Simply Good News: Why the Gospel is News and What Makes it Good, by Tom Wright



Simply Good News: Why the Gospel is News and What Makes it Good, by Tom Wright

PDF Ebook Download : Simply Good News: Why the Gospel is News and What Makes it Good, by Tom Wright

At last! A new book by our most popular theologian written for anyone interested in popular theology - whether believer, agnostic or atheist. Confronts head-on the most common objections to belief Compelling answers to FAQs about the gospel: Why is it 'good news'? Who did Jesus think he was? And who is 'God', anyway? Written by a world-renowned scholar and communicator, hailed by Newsweek as 'the world's leading New Testament scholar' Ideal for all who want to reaffirm their faith, as well as finding more convincing ways of commending it to others The Gospel means good news, but what makes it news? If the message has been around for 2,000 years, what could possibly be newsworthy about it? And what makes it good? Surely not the stories we hear of damnation, violence, and an angry God. Tom Wright believes many Christians have lost sight of what the 'good news' of the gospel really is. In Simply Good News, he shows how a first-century audience would have received the gospel message, what the 'good news' means for us today and how it can transform our lives.
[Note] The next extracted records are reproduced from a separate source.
# Activity-Guided Map Electrophile-Cysteine Interactions GSE137756 2

Organism: Homo sapiens
Source: Enrichr library RNAseq Automatic GEO Signatures Human
Set type: genes differentially expressed between conditions of a GEO RNA-seq study

Up-regulated or higher (250):
ARID4A, CCDC17, CRY2, LGALS4, WDR26, EIF5, GPR107, CCDC186, ACSM1, MBD6, USP49, AMMECR1, XPO6, ACTC1, SH2B1, ANAPC5, VPS9D1, MNMIP1, RP11-192H23.4, GPR83, ZNF26, PSMD6, UNKL, FMNL2, SLC9A1,
PLEKHM1P1, ORC1, IMPG2, WDR91, B3GNT4, NSUN5P2, ZNF546, LIMD1, ZMYND19, TYW5, WBP1, ECM1, UBQLN1, LRRC39, SS18L1, ANGEL2, CCNL2, HSPA2, CLEC4A, CABYR, EXOC1, ATXN7L1, ACADSB, CFAP54, GYS2,
HNRNPH1, C3orf62, RANGAP1, PAXBP1, ERMARD, ERP27, AC010970.2, PIDD1, MTFR2, ATR, RP11-10O17.1, CROCCP3, HRG, CHFR, CSRNP2, GLIPR1L2, P2RY11, BPNT1, INPP5D, PAIP2B, ARHGAP26, CEL, ANKRD13D, ARFGAP1, ABHD17A,
PRKRIP1, MOGS, PRSS27, KLHL11, CELF1, GPRASP2, SLC4A8, SRSF9, SAXO4, LGR5, SPG7, MPHOSPH8, HGSNAT, D2HGDH, NEB, NPM3, CHD2, DDN, ADGRF3, PYGM, GABRR1, GPN2, TNFRSF10D, MON2, KATNIP,
WSB1, ADAMTS7P4, RP11-29H23.5, ANKRD23, ZNF547, DHDDS, SARM1, ST20, FBXO11, DNAJC9, BTBD19, PCF11, SERPINC1, EME2, RASL11A, RBM34, PIP5K1A, MYH3, TCP1, PGBD4, AKAP8L, SLC6A13, H4C15, SETD1B, OTUD5,
MYL5, WDPCP, PPAN-P2RY11, GOLGA1, FRMD8, HECA, IQCN, NKRF, RABL6, BMS1P4, DMD, ABCC2, CPSF4, ZKSCAN5, ARIH2, BSCL2, DDX5, ANKRD11, CCDC88B, ARK2N, RETSAT, TG, RGS5, DMTF1, CLASP1,
PABPN1, LSMEM1, TEX29, NUP210L, WDR45B, MYH11, DCAKD, BCL2L2, ZNF550, HOMER2, THBS4, NUP133, CACNB2, TMED4, PDE1B, TPRX1, MXD1, CCNL1, SLC25A21, HCLS1, TBCK, RBM33, CASC3, MMP19, DRC8,
RNPC3, DBNL, AOC3, SLC37A2, ZNF789, ZC3H12B, AGAP5, TRIM73, NFS1, DESI1, RC3H2, TRAPPC14, MGP, DNAJB13, METTL21A, MROH8, SLC25A34, BIRC2, POLG2, LASP1NB, APBB3, FER1L6, ITSN1, TRIM66, EXOC3,
SAP30BP, TTYH1, PHKG1, HHLA2, BCL2L2-PABPN1, JMJD6, KLHL6, C6orf62, KCND1, CCBE1, H3C6, SENP5, SP6, CLCN7, PAPSS2, GCNA, PRDM2, ZBTB25, LASP1, MPC1L, IKBKG, PRKCA, BNIPL, ZNF707, DPM2,
C2orf92, SUPT20H, RP11-159D12.5, MOB3B, COPS7B, CTD-3088G3.8, CSNK1G1, HEXIM1, DNASE1L1, ALB, NCOA3, HEXIM2, TMEM50B, DNAJB6, SNORC, NUFIP2, NUB1, CCS, TMEM45A, PSMC3IP, PSKH1, CATSPERB, POM121C, TMEM198B, RP11-864I4.1

Down-regulated or lower (250):
SKIC3, RBM22, TIAM1, MAL, FLOT2, MCMBP, MYC, IKZF1, ELAC2, HNRNPH3, VCP, S100A6, DPEP2, NOTCH1, PRNP, ATP8B2, ARL4C, SUB1, SELPLG, SETDB1, DCAF1, PRDX3, ANXA1, TIPE2, EIF3M,
PGD, UIMC1, TRABD2A, HMGXB3, IL7R, DHX9, DYNC1I2, PRKCQ, MCRS1, GIMAP7, HNRNPD, RHEB, ATXN10, RPA2, SLTM, RUNX3, GPSM3, CRYBG1, SSRP1, AHNAK, TMED10, LDHA, ARF5, TCF20, GIMAP4,
TUBB, XRCC6, DEDD, PAIP1, NOL11, ATP5PB, ORAI1, YWHAQ, APH1A, CRTC3, SCAMP2, MRPS2, MMS19, SELL, ITGA6, STING1, ZNF507, RAB11B, PPP4R3A, ARHGDIB, IQGAP1, GORASP1, ZNF32, CD48, LRRC8C,
VIM, CTSS, SPTBN1, RNPEPL1, FLOT1, SLC7A1, HMGN4, DNAJC7, CASP4, PDCD6IP, BTG1, CNOT8, OXSR1, CYTIP, MACROH2A1, PIM1, CIRBP, VPS28, TRAC, KAT6B, UBXN1, DDX54, TAGAP, LRRFIP1, SHKBP1,
TMEM256-PLSCR3, TMEM109, ANAPC16, NDFIP1, ASCC2, SIT1, TMEM94, PTPRCAP, APBB1IP, DNAJB11, FOXO1, ESYT1, SDAD1, ARF3, ALDH9A1, CLIC1, HNRNPDL, IPO7, USP5, TLE4, TCF7, NR1H2, UBASH3B, KAT8, HK1,
RPS6KA1, SNN, PPIA, SP1, NELFCD, DDX23, SYTL1, PHF3, NPM1, RCSD1, RASGRP1, ETS1, TRIM21, DUSP7, ATIC, TRIR, PI4KB, COG2, SPOP, CHTOP, GATAD2A, MAP2K7, XPO7, GALNT1, TCERG1,
JAGN1, DHX38, TLE5, SAP30L, POGK, CDK5RAP2, MAP7D1, GIMAP2, MARK2, MRPS27, MED1, GCLC, RP11-343C2.11, SGF29, TMBIM1, BCOR, FYCO1, CD2, TNFRSF1B, AZI2, SSR2, SYNE1, UBE2D3, ZNF740, S1PR1,
TESPA1, GIMAP1, ARF6, IL6R, CSE1L, C16orf54, SF3A1, ATP2B4, NELFE, UBASH3A, KLF2, HNRNPA1, SMAD4, ELMO2, ATG13, TMSB10, RAB1B, MCM5, PRKACA, PFN1, SPRYD3, HDAC3, ITGA5, LCP1, CKAP5,
SNW1, IL16, SEPTIN7, CD3E, PDIA6, OPTN, CD27, CDC5L, RAD23A, RIN3, KPNA3, IMP4, CALR, CORO1A, RIOK1, ADGRE5, CAPZB, KTN1, CSK, MOB3A, TKT, SLC44A2, TINF2, HIVEP2, DCTN1,
SH3BGRL3, NUDT3, ECE1, DKC1, AIP, RAC2, CCR7, SUMO2, METAP1, CD3D, KLF13, ARPC3, HMGA1, ST3GAL1, RDH11, PRPF8, MECP2, ZNF146, UBE2O, DERL1, DAZAP2, IFFO2, SH3KBP1, SMC3, ZFP36L2

Study: GSE137756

Simply Good News: Why the Gospel is News and What Makes it Good, by Tom Wright

  • Amazon Sales Rank: #147489 in Books
  • Published on: 2015-03-19
  • Released on: 2015-03-19
  • Original language: English
  • Dimensions: 8.50" h x .47" w x 5.59" l, .33 pounds
  • Binding: Paperback
  • 208 pages
Simply Good News: Why the Gospel is News and What Makes it Good, by Tom Wright

About the Author Tom Wright is Research Professor of New Testament and Early Christianity at the University of St Andrews. He is the author of over seventy books, including the 'For Everyone' guides to the New Testament and, most recently, Creation, Power and Truth, Finding God in the Psalms, The Meal Jesus Gave Us, Surprised by Scripture and Paul and the Faithfulness of God (all SPCK).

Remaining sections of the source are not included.